Since the topic of Aristotle has come up, I will quote selectively from a
post of mine in another thread.
First, there is the passage from Timaeus that is being considered:
Clearly we should now begin again, once we have called upon the god, our saviour, at the very outset of our deliberations to see us safely out of an unusual and unaccustomed exposition, to the doctrine of things probable. In any case, our fresh start concerning the universe should be more elaborate than before, for we distinguished two entities then, but now we must present a third factor. Two were sufficient for our previous descriptions, one designated as a sort of a model discernible by Nous and ever the same, while the second was a copy of the model involved in becoming and visible. We did not distinguish a third entity at the time as we thought it enough to have these two, but now the argument seems to compel us to try to manifest a difficult and obscure form in words. What should we understand its capacity and nature to be? This in particular: it is the receptacle of all coming into being, like its nurse. Now although the truth has been spoken, a clearer statement about it is still required but it is difficult to do so, particularly because it is necessary for the sake of this to raise a preliminary problem about fire and its accompaniments.
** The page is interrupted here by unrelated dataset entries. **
A KEGG organism pathway
Organism: Leucobacter muris (Prokaryotes > Bacteria > Actinomycetota > Leucobacter)
Only part of this genome's gene assignments is listed here.

## Reaction sequence 1
1. Pyruvate + Thiamin diphosphate => 2-(alpha-Hydroxyethyl)thiamine diphosphate. Pyruvate + Thiamin diphosphate <=> 2-(alpha-Hydroxyethyl)thiamine diphosphate + CO2 (R00014, EC 1.2.4.1). Catalysed by pyruvate dehydrogenase E1 component: aceE (Leucomu_07580).
2. 2-(alpha-Hydroxyethyl)thiamine diphosphate + Enzyme N6-(lipoyl)lysine <=> [Dihydrolipoyllysine-residue acetyltransferase] S-acetyldihydrolipoyllysine + Thiamin diphosphate (R03270, EC 1.2.4.1). Catalysed by pyruvate dehydrogenase E1 component: aceE.
3. [Dihydrolipoyllysine-residue acetyltransferase] S-acetyldihydrolipoyllysine <=> Acetyl-CoA + Enzyme N6-(dihydrolipoyl)lysine. Acetyl-CoA + Enzyme N6-(dihydrolipoyl)lysine <=> CoA + [Dihydrolipoyllysine-residue acetyltransferase] S-acetyldihydrolipoyllysine (R02569, EC 2.3.1.12). Catalysed by pyruvate dehydrogenase E2 component (dihydrolipoyllysine-residue acetyltransferase): sucB (Leucomu_07695).
  Alternative to steps 1-3: Pyruvate => Acetyl-CoA. Pyruvate + CoA + NAD+ <=> Acetyl-CoA + CO2 + NADH + H+ (R00209, EC 1.2.1.104). Catalysed by pyruvate dehydrogenase E1 component: aceE; dihydrolipoyl dehydrogenase: lpdA (Leucomu_07700); pyruvate dehydrogenase E2 component (dihydrolipoyllysine-residue acetyltransferase): sucB.
4. Enzyme N6-(dihydrolipoyl)lysine <=> Enzyme N6-(lipoyl)lysine. Enzyme N6-(dihydrolipoyl)lysine + NAD+ <=> Enzyme N6-(lipoyl)lysine + NADH + H+ (R07618, EC 1.8.1.4). Catalysed by dihydrolipoyl dehydrogenase: lpdA.

## Reaction sequence 2
1. Acetyl-CoA <=> Acetyl phosphate. Acetyl-CoA + Orthophosphate <=> CoA + Acetyl phosphate (R00230, EC 2.3.1.8). Catalysed by phosphate acetyltransferase: Leucomu_11950.
2. Acetyl phosphate <=> Acetate. ATP + Acetate <=> ADP + Acetyl phosphate (R00315, EC 2.7.2.1). Catalysed by acetate kinase: Leucomu_11945.

## Further reactions
  Oxaloacetate <=> (S)-Malate. (S)-Malate + NAD+ <=> Oxaloacetate + NADH + H+ (R00342, EC 1.1.1.37). Catalysed by malate dehydrogenase: Leucomu_05940.
  Phosphoenolpyruvate => Pyruvate. ATP + Pyruvate <=> ADP + Phosphoenolpyruvate (R00200, EC 2.7.1.40). Catalysed by pyruvate kinase: pyk (Leucomu_08855).
  Acetate <=> Acetyl adenylate. ATP + Acetate <=> Diphosphate + Acetyl adenylate (R00316, EC 6.2.1.1). Catalysed by acetyl-CoA synthetase: Leucomu_12845.
  Acetyl adenylate <=> Acetyl-CoA. Acetyl adenylate + CoA <=> AMP + Acetyl-CoA (R00236, EC 6.2.1.1). Catalysed by acetyl-CoA synthetase: Leucomu_12845.
  Acetyl-CoA => (S)-Malate. (S)-Malate + CoA <=> Acetyl-CoA + H2O + Glyoxylate (R00472, EC 2.3.3.9). Catalysed by malate synthase: aceB (Leucomu_09185).
  Acetyl-CoA => Malonyl-CoA. ATP + Acetyl-CoA + HCO3- <=> ADP + Orthophosphate + Malonyl-CoA (R00742, EC 6.4.1.2). Catalysed by acetyl-CoA carboxylase, biotin carboxylase subunit: Leucomu_00415; acetyl-CoA carboxylase biotin carboxyl carrier protein: Leucomu_00410; acetyl-CoA/propionyl-CoA/long-chain acyl-CoA carboxylase, biotin carboxylase, biotin carboxyl carrier protein: Leucomu_12565.
  Acetyl-CoA => alpha-Isopropylmalate. alpha-Isopropylmalate + CoA <=> Acetyl-CoA + 3-Methyl-2-oxobutanoic acid + H2O (R01213, EC 2.3.3.13). Catalysed by 2-isopropylmalate synthase: Leucomu_09645.
  Phosphoenolpyruvate => Pyruvate. Nucleoside triphosphate + Pyruvate <=> NDP + Phosphoenolpyruvate (R02320, EC 2.7.1.40). Catalysed by pyruvate kinase: pyk.
  (S)-Malate <=> Fumarate. (S)-Malate <=> Fumarate + H2O (R01082, EC 4.2.1.2). Catalysed by fumarate hydratase, class II: Leucomu_03250.
  Ethanol <=> Acetaldehyde. Ethanol + NAD+ <=> Acetaldehyde + NADH + H+ (R00754, EC 1.1.1.1). Catalysed by S-(hydroxymethyl)glutathione dehydrogenase / alcohol dehydrogenase: Leucomu_10605.

The pathway described above: Pyruvate metabolism - Leucobacter muris
KEGG pathway leu00620
Class: Metabolism > Carbohydrate metabolism

## Modules complete in this genome
  Phosphate acetyltransferase-acetate kinase pathway, acetyl-CoA => acetate (M00579)
  Pyruvate oxidation, pyruvate => acetyl-CoA (M00307)
Proteasome - Paramisgurnus dabryanus (large-scale loach)
KEGG pathway pdab03050
Organism: Paramisgurnus dabryanus (large-scale loach) (Eukaryotes > Animals > Fishes > Cypriniformes)
Class: Genetic Information Processing > Folding, sorting and degradation

Genes:
* psma1 (135780858): (RefSeq) proteasome subunit alpha type-1 [K02725; EC 3.4.25.1]
* 135788082: proteasome subunit alpha type-1 [K02725; EC 3.4.25.1]
* psma2b (135782156): 20S proteasome subunit alpha 2 [K02726; EC 3.4.25.1]
* psma2a (135789097): 20S proteasome subunit alpha 2 [K02726; EC 3.4.25.1]
* psma3 (135734738): 20S proteasome subunit alpha 7 [K02727; EC 3.4.25.1]
* psma4 (135787841): 20S proteasome subunit alpha 3 [K02728; EC 3.4.25.1]
* psma5 (135718735): 20S proteasome subunit alpha 5 [K02729; EC 3.4.25.1]
* psma6a (135734489): 20S proteasome subunit alpha 1 [K02730; EC 3.4.25.1]
* psma6b (135739115): 20S proteasome subunit alpha 1 [K02730; EC 3.4.25.1]
* psma6l (135770622): 20S proteasome subunit alpha 1 [K02730; EC 3.4.25.1]
* psma8 (135739020): 20S proteasome subunit alpha 4 [K02731; EC 3.4.25.1]
* psmb1 (135731738): 20S proteasome subunit beta 6 [K02732; EC 3.4.25.1]
* psmb2 (135779541): 20S proteasome subunit beta 4 [K02734; EC 3.4.25.1]
* psmb3 (135717816): 20S proteasome subunit beta 3 [K02735; EC 3.4.25.1]
* psmb4 (135781000): 20S proteasome subunit beta 7 [K02736; EC 3.4.25.1]
* psmb5 (135749099): 20S proteasome subunit beta 5 [K02737; EC 3.4.25.1]
* psmb6 (135765020): 20S proteasome subunit beta 1 [K02738; EC 3.4.25.1]
* psmb12 (135776202): 20S proteasome subunit beta 1 [K02738; EC 3.4.25.1]
* psmb7 (135721583): 20S proteasome subunit beta 2 [K02739; EC 3.4.25.1]
* psmb13a (135776183): 20S proteasome subunit beta 2 [K02739; EC 3.4.25.1]
* psmb10 (135779966): 20S proteasome subunit beta 2 [K02739; EC 3.4.25.1]
* psmb8a (135776196): 20S proteasome subunit beta 8 [K02740; EC 3.4.25.1]
* psmb9a (135776211): 20S proteasome subunit beta 9 [K02741; EC 3.4.25.1]
* psmd2 (135770655): 26S proteasome regulatory subunit N1 [K03028]
* psmd4b (135728087): 26S proteasome regulatory subunit N10 [K03029]
* psmd4a (135777882): 26S proteasome regulatory subunit N10 [K03029]
* psmd14 (135719057): 26S proteasome regulatory subunit N11 [K03030]
* psmd8 (135773305): 26S proteasome regulatory subunit N12 [K03031]
* psmd1 (135740850): 26S proteasome regulatory subunit N2 [K03032]
* psmd3 (135785433): 26S proteasome regulatory subunit N3 [K03033]
* psmd12 (135740243): 26S proteasome regulatory subunit N5 [K03035]
* psmd11b (135744437): 26S proteasome non-ATPase regulatory subunit 11B [K03036]
* psmd11b (135758664): 26S proteasome regulatory subunit N6 [K03036]
* psmd11a (135765477): 26S proteasome regulatory subunit N6 [K03036]
* psmd6 (135719003): 26S proteasome regulatory subunit N7 [K03037]
* psmd7 (135743716): 26S proteasome regulatory subunit N8 [K03038]
* psmd13 (135781205): 26S proteasome regulatory subunit N9 [K03039]
* psmc2 (135774944): 26S proteasome regulatory subunit T1 [K03061]
* psmc1a (135735361): 26S proteasome regulatory subunit T2 [K03062]
* psmc1b (135739110): 26S proteasome regulatory subunit T2 [K03062]
* psmc4 (135789069): 26S proteasome regulatory subunit T3 [K03063]
* psmc6 (135745406): 26S proteasome regulatory subunit T4 [K03064]
* psmc3 (135778862): 26S proteasome regulatory subunit T5 [K03065]
* 135734720: 26S proteasome regulatory subunit 8 [K03066]
* psmc5 (135739466): 26S proteasome regulatory subunit T6 [K03066]
* ifng1 (135779398): (RefSeq) interferon gamma 1 isoform X1 [K04687]
* adrm1 (135731906): 26S proteasome regulatory subunit N13 [K06691]
* 135736201: 26S proteasome non-ATPase regulatory subunit 9-like [K06693]
* psme1 (135785475): proteasome activator subunit 1 (PA28 alpha) [K06696]
* psme3 (135758693): (RefSeq) proteasome activator complex subunit 3 [K06698]
* psme4b (135720293): proteasome activator subunit 4 [K06699]
* psme4a (135786810): proteasome activator subunit 4 [K06699]
* psmf1 (135770001): (RefSeq) proteasome inhibitor PI31 subunit [K06700]
* sem1 (135772597): 26 proteasome complex subunit DSS1 [K10881]
* psmb11a (135747289): 20S proteasome subunit beta 11 [K11598; EC 3.4.25.1]
* psmb11b (135776003): 20S proteasome subunit beta 11 [K11598; EC 3.4.25.1]
* pomp (135776653): proteasome maturation protein [K11599]
# Nitrogen metabolism - Candidatus Midichloria mitochondrii
KEGG pathway mmn00910
Organism: Candidatus Midichloria mitochondrii (Prokaryotes > Bacteria > Alphaproteobacteria > Midichloria)
Class: Metabolism > Energy metabolism

[Reactions]
Ammonia => L-Glutamine. ATP + L-Glutamate + Ammonia <=> ADP + Orthophosphate + L-Glutamine (R00253, EC 6.3.1.2). Catalysed by glutamine synthetase: glnA (midi_01032).
L-Glutamate <=> Ammonia. L-Glutamate + NAD+ + H2O <=> 2-Oxoglutarate + Ammonia + NADH + H+ (R00243, EC 1.4.1.2). Catalysed by glutamate dehydrogenase: midi_00639.
CO2 => HCO3-. HCO3- + H+ <=> CO2 + H2O (R10092, EC 4.2.1.1). Catalysed by carbonic anhydrase: cynT (midi_00371).
Alternate Carbon Metabolism in Paenibacillus antarcticus CECT 5836
Subsystem of EMBL GEMs Paenibacillus antarcticus CECT 5836, a genome-scale metabolic model of Paenibacillus antarcticus CECT 5836. It holds 77 reactions and 82 genes.
The model file names no subsystems; reactions are grouped by the subsystem or pathway that their identifiers have in BiGG, VMH, KEGG or MetaCyc.

reaction | equation | compartment | EC | gene rule | PMID
2-dehydro-D-gluconate reductase (NADH) | H+ + NADH + 2-Dehydro-D-gluconate => D-Gluconate + NAD+ | cytosol | - | WP_068646231.1 | -
5-dehydro-D-gluconate reductase | 5-Dehydro-D-gluconate + H+ + NADPH <=> D-Gluconate + NADP+ | cytosol | 1.1.1.69 | WP_068652675.1 or WP_068652995.1 | -
Gluconokinase | ATP + D-Gluconate => 6-Phospho-D-gluconate + ADP + H+ | cytosol | 2.7.1.12 | WP_068652997.1 | -
2-dehydro-D-gluconate reductase (NADPH) | H+ + NADPH + 2-Dehydro-D-gluconate => D-Gluconate + NADP+ | cytosol | 1.1.1.215 | WP_068646231.1 | -
Arbutin 6-phosphate glucohydrolase | Arbutin 6-phosphate + H2O => D-Glucose 6-phosphate + Hydroquinone | cytosol | 3.2.1.86 | WP_068651508.1 | -
Phosphoglucomutase | D-Glucose 1-phosphate <=> D-Glucose 6-phosphate | cytosol | 5.4.2.5 | WP_068652093.1 | -
N-Acetylneuraminate lyase | N-Acetylneuraminate => N-Acetyl-D-mannosamine + Pyruvate | cytosol | 4.1.3.3 | WP_068649546.1 or WP_068651158.1 | -
N-acetyl-D-mannosamine kinase | N-Acetyl-D-mannosamine + ATP => N-Acetyl-D-mannosamine 6-phosphate + ADP + H+ | cytosol | 2.7.1.60 | WP_068646955.1 | -
N-acetylmannosamine 6-phosphate epimerase | N-Acetyl-D-mannosamine 6-phosphate <=> N-Acetyl-D-glucosamine 6-phosphate | cytosol | 5.1.3.9 | WP_068651160.1 or WP_068653253.1 | -
N-acetylglucosamine-6-phosphate deacetylase | N-Acetyl-D-glucosamine 6-phosphate + H2O => Acetate + D-Glucosamine 6-phosphate | cytosol | 3.5.1.25 | WP_068647608.1 or WP_068652135.1 | -
Glucosamine-6-phosphate deaminase | D-Glucosamine 6-phosphate + H2O => D-Fructose 6-phosphate + Ammonium | cytosol | 3.5.99.6 | WP_068647606.1 | -
D-fructose 6-phosphate phosphatase | D-Fructose 6-phosphate + H2O => D-Fructose + Phosphate | cytosol | - | WP_068653030.1 or WP_068653193.1 | -
Hexokinase (D-fructose:ATP) | ATP + D-Fructose => ADP + D-Fructose 6-phosphate + H+ | cytosol | 2.7.1.4 | WP_068645878.1 or WP_084402889.1 | -
Mannitol-1-phosphate 5-dehydrogenase | D-Mannitol 1-phosphate + NAD+ <=> D-Fructose 6-phosphate + H+ + NADH | cytosol | 1.1.1.17 | WP_068653215.1 | -
Mannose-6-phosphate isomerase | D-Mannose 6-phosphate <=> D-Fructose 6-phosphate | cytosol | 5.3.1.8 | WP_068645941.1 | -
Xylose isomerase | D-Glucose <=> D-Fructose | cytosol | 5.3.1.5 | WP_068652653.1 | -
Methylisocitrate lyase | Methylisocitrate <=> Pyruvate + Succinate | cytosol | 4.1.3.30 | WP_068650478.1 | -
Adenosine hydrolase | Adenosine + H2O => Adenine + D-Ribose | cytosol | 3.2.2.8 | WP_068647208.1 | -
Ribokinase | ATP + D-Ribose => ADP + H+ + Alpha-D-Ribose 5-phosphate | cytosol | 2.7.1.15 | WP_068652714.1 | -
Phosphopentomutase | Alpha-D-Ribose 1-phosphate <=> Alpha-D-Ribose 5-phosphate | cytosol | 5.4.2, 5.4.2.2, 5.4.2.7 | WP_068647929.1 or WP_068653080.1 | -
Ribose 5-phosphate phosphatase | H2O + Alpha-D-Ribose 5-phosphate => Phosphate + D-Ribose | cytosol | - | WP_068653030.1 or WP_068653193.1 | -
L-fucose isomerase | D Arabinose <=> D-Ribulose | cytosol | 5.3.1.3 | WP_068648545.1 | -
L-arabinose isomerase | L-Arabinose <=> L-Ribulose | cytosol | 5.3.1.4 | WP_068653185.1 | -
L-ribulokinase (L-ribulose) | ATP + L-Ribulose => ADP + H+ + L-Ribulose 5-phosphate | cytosol | 2.7.1.16 | WP_068653183.1 | -
L-ribulose-phosphate 4-epimerase | L-Ribulose 5-phosphate <=> D-Xylulose 5-phosphate | cytosol | 5.1.3.4 | WP_068653184.1 | -
6-phospho-beta-glucosidase | H2O + 6pgg c => D-Glucose 6-phosphate + D-Glucose | cytosol | - | WP_068651508.1 | -
Butyraldehyde:ferredoxin oxidoreductase | Butanal + H2O + Ferredoxin (oxidized form 4:2) <=> Butyrate (n-C4:0) + 3 H+ + Ferredoxin (reduced form 4:2) | cytosol | - | - | -
Pyruvate synthase | 2-Oxobutanoate + CoA + Ferredoxin (oxidized form 4:2) <=> CO2 + H+ + Propanoyl-CoA + Ferredoxin (reduced form 4:2) | cytosol | - | - | -
4-methyl-2-oxopentaoate dehydrogenase (ferredoxin) | 4-Methyl-2-oxopentanoate + CoA + Ferredoxin (oxidized form 4:2) <=> CO2 + H+ + Isovaleryl-CoA + Ferredoxin (reduced form 4:2) | cytosol | - | - | -
2-methylcitrate synthase | H2O + Oxaloacetate + Propanoyl-CoA => 2-Methylcitrate + CoA + H+ | cytosol | 2.3.3.5 | - | -
2-methylcitrate dehydratase | 2-Methylcitrate => Cis-2-Methylaconitate + H2O | cytosol | 4.2.1.79 | - | -
2-methylisocitrate dehydratase | Cis-2-Methylaconitate + H2O <=> Methylisocitrate | cytosol | 4.2.1.99 | WP_068652247.1 | -
Phosphate acetyltransferase | Phosphate + Propanoyl-CoA => CoA + Propanoyl phosphate | cytosol | 2.3.1.8 | - | -
Propionate kinase | ADP + Propanoyl phosphate <=> ATP + Propionate (n-C3:0) | cytosol | 2.7.2.15 | WP_068648848.1 | -
3,5-cyclic-nucleotide phosphodiesterase | H2O + Cyclic diguanosine monophosphate => H+ + 5-Phosphoguanylyl(3->5)guanosine | cytosol | - | WP_068648055.1 or WP_068649838.1 or WP_068649864.1 or WP_068650754.1 or WP_068652884.1 or WP_068652918.1 or WP_068653016.1 or WP_084403150.1 | -
Cytidine hydrolase | Cytidine + H2O => Cytosine + D-Ribose | cytosol | 3.2.2.8 | WP_068647208.1 | -
2-dehydro-3-deoxygluconokinase | 2-Dehydro-3-deoxy-D-gluconate + ATP => 2-Dehydro-3-deoxy-D-gluconate 6-phosphate + ADP + H+ | cytosol | 2.7.1.45 | WP_068652206.1 | -
Deoxyribokinase | ATP + Deoxyribose => 2-Deoxy-D-ribose 5-phosphate + ADP + H+ | cytosol | 2.7.1.15 | WP_068652714.1 | -
Deoxyribose-phosphate aldolase | 2-Deoxy-D-ribose 5-phosphate => Acetaldehyde + Glyceraldehyde 3-phosphate | cytosol | 4.1.2.4 | WP_068653277.1 | -
Aldehyde dehydrogenase (acetaldehyde, NAD) | Acetaldehyde + H2O + NAD+ => Acetate + 2 H+ + NADH | cytosol | 1.2.1.5 | WP_068653192.1 | -
Tagatose-bisphosphate aldolase | D-Tagatose 1,6-biphosphate <=> Dihydroxyacetone phosphate + Glyceraldehyde 3-phosphate | cytosol | 4.1.2.40 | - | -
Phosphopentomutase 2 (deoxyribose) | 2-Deoxy-D-ribose 1-phosphate <=> 2-Deoxy-D-ribose 5-phosphate | cytosol | 5.4.2.7 | WP_068647929.1 or WP_068653080.1 | -
Beta-fructofuranosidase | H2O + Sucrose 6-phosphate => D-Fructose + D-Glucose 6-phosphate | cytosol | 3.2.1.26 | WP_068645961.1 or WP_068648194.1 | -
Fructose-1-phosphate kinase | ATP + D-Fructose 1-phosphate => ADP + D-Fructose 1,6-bisphosphate + H+ | cytosol | 2.7.1.56 | WP_068651720.1 | -
A-galactosidase (melibiose) | H2O + Melibiose => D-Galactose + D-Glucose | cytosol | 3.2.1.22 | WP_068649882.1 or WP_068652640.1 or WP_068653069.1 | -
Galactokinase | ATP + D-Galactose <=> ADP + Alpha-D-Galactose 1-phosphate + H+ | cytosol | 2.7.1.6 | WP_068648566.1 or WP_068652963.1 | -
Hydroxypyruvate isomerase | Hydroxypyruvate <=> 2-Hydroxy-3-oxopropanoate | cytosol | 5.3.1.22 | - | -
Tartronate semialdehyde reductase | 2-Hydroxy-3-oxopropanoate + H+ + NADH <=> (R)-Glycerate + NAD+ | cytosol | 1.1.1.60 | WP_068645991.1 | -
Hydroxypyruvate reductase (NADH) | H+ + Hydroxypyruvate + NADH => (R)-Glycerate + NAD+ | cytosol | 1.1.1.81 | WP_068646231.1 or WP_068648992.1 | -
Hydroxypyruvate reductase (NADPH) | H+ + Hydroxypyruvate + NADPH => (R)-Glycerate + NADP+ | cytosol | 1.1.1.81 | WP_068646231.1 | -
Acetyl-CoA:hexanoate-CoA transferase | Acetyl-CoA + Hexanoate (n-C6:0) => Acetate + Hexanoyl-CoA (n-C6:0CoA) | cytosol | 2.8.3.8 | - | -
Ketoinositol reductase | Myo-Inositol + NADP+ <=> H+ + NADPH + 2-Inosose | cytosol | - | WP_068649286.1 or WP_068650857.1 | -
B-galactosidase | H2O + Lactose => D-Galactose + D-Glucose | cytosol | 3.2.1.23 | WP_068647870.1 or WP_068648813.1 or WP_068649563.1 or WP_068651179.1 or WP_068652294.1 or WP_084402820.1 | -
B-galactosidase | H2O + Lactose => D-Galactose + D-Glucose | periplasm | 3.2.1.23 | WP_068651179.1 | -
Lacaldehyde reductase (S-propane-1,2-diol forming) | H+ + L-Lactaldehyde + NADH <=> (S)-Propane-1,2-diol + NAD+ | cytosol | 1.1.1.77 | WP_068653192.1 | -
Maltodextrin glucosidase (maltoheptaose) | H2O + Maltoheptaose => D-Glucose + Maltohexaose | cytosol | 3.2.1.20 | WP_068649882.1 or WP_068651386.1 or WP_068652640.1 | -
Maltodextrin glucosidase (maltohexaose) | H2O + Maltohexaose => D-Glucose + Maltopentaose | cytosol | 3.2.1.20 | WP_068649882.1 or WP_068651386.1 or WP_068652640.1 | -
Maltodextrin glucosidase (maltopentaose) | H2O + Maltopentaose => D-Glucose + Maltotetraose | cytosol | 3.2.1.74 | WP_068649882.1 or WP_068651386.1 or WP_068652640.1 | -
Maltodextrin glucosidase (maltotetraose) | H2O + Maltotetraose => D-Glucose + Maltotriose | cytosol | - | WP_068649882.1 or WP_068651386.1 or WP_068652640.1 | -
Maltodextrin glucosidase (maltotriose) | H2O + Maltotriose => D-Glucose + Maltose | cytosol | 3.2.1.20 | WP_068649882.1 or WP_068651386.1 or WP_068652640.1 | -
2-Oxobutanoate formate lyase | 2-Oxobutanoate + CoA => Formate + Propanoyl-CoA | cytosol | 2.3.1.54 | WP_068649234.1 and WP_068649236.1 | -
Phosphofructokinase | ATP + D-Tagatose 6-phosphate => ADP + H+ + D-Tagatose 1,6-biphosphate | cytosol | 2.7.1.56 | WP_068647272.1 or WP_068651286.1 | -
Phosphoglycolate phosphatase | 2-Phosphoglycolate + H2O => Glycolate + Phosphate | cytosol | 3.1.3.18 | WP_068646952.1 or WP_068648402.1 or WP_068649725.1 or WP_068651224.1 or WP_068653164.1 or WP_084403319.1 | -
Phosphomannomutase | D-Mannose 1-phosphate <=> D-Mannose 6-phosphate | cytosol | 5.4.2.8 | WP_068647353.1 | -
Mannose 6-phosphate phosphatase | H2O + D-Mannose 6-phosphate => D-Mannose + Phosphate | cytosol | - | WP_068652853.1 or WP_068653030.1 or WP_068653193.1 | -
Hexokinase (D-mannose:ATP) | ATP + D-Mannose => ADP + H+ + D-Mannose 6-phosphate | cytosol | 2.7.1.7 | - | -
Sucrose hydrolyzing enzyme | H2O + Sucrose => D-Fructose + D-Glucose | cytosol | 3.2.1.48 | WP_068645961.1 or WP_068648194.1 or WP_068648316.1 or WP_068651386.1 | -
Trehalose-6-phosphate hydrolase | H2O + Alpha,alpha'-Trehalose 6-phosphate => D-Glucose 6-phosphate + D-Glucose | cytosol | 3.2.1.93 | WP_068653231.1 | -
UDPglucose 4-epimerase | UDPglucose <=> UDPgalactose | cytosol | 5.1.3.2 | WP_068647551.1 or WP_068649733.1 or WP_068652964.1 | -
Uridine hydrolase | H2O + Uridine => D-Ribose + Uracil | cytosol | 3.2.2.3 | WP_068647208.1 | -
Xylose isomerase | D-Xylose <=> D-Xylulose | cytosol | 5.3.1.5 | WP_068652653.1 | -
Xylulokinase | ATP + D-Xylulose => ADP + H+ + D-Xylulose 5-phosphate | cytosol | 2.7.1.17 | WP_068652651.1 | -
L-xylulokinase | ATP + L-Xylulose => ADP + H+ + L-Xylulose 5-phosphate | cytosol | 2.7.1.53 | - | -
L-xylulose 5-phosphate 3-epimerase | L-Xylulose 5-phosphate => L-Ribulose 5-phosphate | cytosol | 5.1.3.22 | WP_068653184.1 | -
Glycerol-3-phosphatase | Glycerol 3-phosphate + H2O => Glycerol + Phosphate | cytosol | 3.1.3.21 | WP_068653030.1 or WP_068653193.1 | -
Glycerol dehydrogenase | Glycerol + NAD+ => Dihydroxyacetone + H+ + NADH | cytosol | 1.1.1.6 | WP_068647768.1 | -
Glycerol kinase | ATP + Glycerol => ADP + Glycerol 3-phosphate + H+ | cytosol | 2.7.1.30 | WP_068648994.1 | -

It is difficult in the case of each of these to state what sort should actually be called water rather than fire, and what sort should be referred to as anything in particular rather than as everything individually, in such a manner as to employ language which is trustworthy and certain. How then, may we speak about them in a likely manner and in what way, and what can we say about them when faced with this problem? — Plato, Timaeus, 48e, translated by Horan
The difficulty described by Timaeus is that the language of correspondence does not serve us as readily as it did in the other two models. The other difficulty is that third entity is prior to the other entities as a fundamental ground of natural being. The new beginning is in that sense a second sailing as taken in the Phaedo (to which Fooloso4 often refers to).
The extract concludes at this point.